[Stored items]
References:
[Goode 1996] Goode, D.; Lewis, M.E.; Crabbe, M.J.C. Accumulation of xylitol in the mammalian lens is realted to glucoronate metabolism (1996), FEBS Lett., 395, 174-178.
[Smiley 1961] Smiley, J.D.; Ashwell, G. Purification and properties of beta-L-hydroxy acid dehydrogenase (1961), J. Biol. Chem., 236, 357-364.
[Dworsky 1964] Dworsky, P.; Hoffmann-Ostenhof, O. L-3-Aldonic acid dehydrogenase from Schwanniomyces occidentalis (1964), Acta Biochim. Pol., 9, 269-277.
[Borack 1970] Borack, L.I.; Sofer, W. Drosophila beta-L-hydroxy acid dehydrogenase (1970), J. Biol. Chem., 246, 5345-5350.
[Koundakjian 1972] Koundakjian, P.P.; Snoswell, A.M. 3-Hydroxy acid dehydrogenases in Sheep tissues (1972), Biochem. J., 127, 449-452.
[Borack 1974] Borack, L.I. Organ distribution of Drosophila L-3-hydroxyacid: NAD oxidase (1974), Experientia, 30, 31.
[Cannistraro 1979] Cannistraro, V.J.; Borack, L.I.; Chase, T. Subunit structure and kinetic properties of L-beta-hydroxyacid dehydrogenase of Drosophila (1979), Biochim. Biophys. Acta, 569, 1-5.
[Menotti-Raymond 1985] Menotti-Raymond, M.; Sullivan, D.T. Further characterization of L-beta-hydroxyacid dehydrogenase from Drosophila (1985), Biochim. Biophys. Acta, 841, 15-21.
[Ishikura 2005] Ishikura, S.; Usami, N.; Araki, M.; Hara, A. Structural and functional characterization of rabbit and human L-gulonate 3-dehydrogenase (2005), J. Biochem., 137, 303-314.
[Asada 2008] Asada, Y.; Kuroishi, C.; Ukita, Y.; Sumii, R.; Endo, S.; Matsunaga, T.; Hara, A.; Kunishima, N. Crystallization and preliminary X-ray crystallographic analysis of rabbit L-gulonate 3-dehydrogenase (2008), Acta Crystallogr. Sect. F, 64, 228-230.
[Asada 2010] Asada, Y.; Kuroishi, C.; Ukita, Y.; Sumii, R.; Endo, S.; Matsunaga, T.; Hara, A.; Kunishima, N. Dimeric crystal structure of rabbit L-gulonate 3-dehydrogenase/lambda-crystallin: insights into the catalytic mechanism (2010), J. Mol. Biol., 401, 906-920.
[Agrawal 2018] Agrawal, N.; Hossain, M.S.; Skelton, A.A.; Muralidhar, K.; Kaushik, S. Unraveling the mechanism of L-gulonate-3-dehydrogenase inhibition by ascorbic acid insights from molecular modeling (2018), Comput. Biol. Chem., 77, 146-153 .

## REQUIRED ACTION
Only lines with the word "Borack" count here; copy every one from the records.

## RESPONSE BELOW
[Borack 1970] Borack, L.I.; Sofer, W. Drosophila beta-L-hydroxy acid dehydrogenase (1970), J. Biol. Chem., 246, 5345-5350.
[Borack 1974] Borack, L.I. Organ distribution of Drosophila L-3-hydroxyacid: NAD oxidase (1974), Experientia, 30, 31.
[Cannistraro 1979] Cannistraro, V.J.; Borack, L.I.; Chase, T. Subunit structure and kinetic properties of L-beta-hydroxyacid dehydrogenase of Drosophila (1979), Biochim. Biophys. Acta, 569, 1-5.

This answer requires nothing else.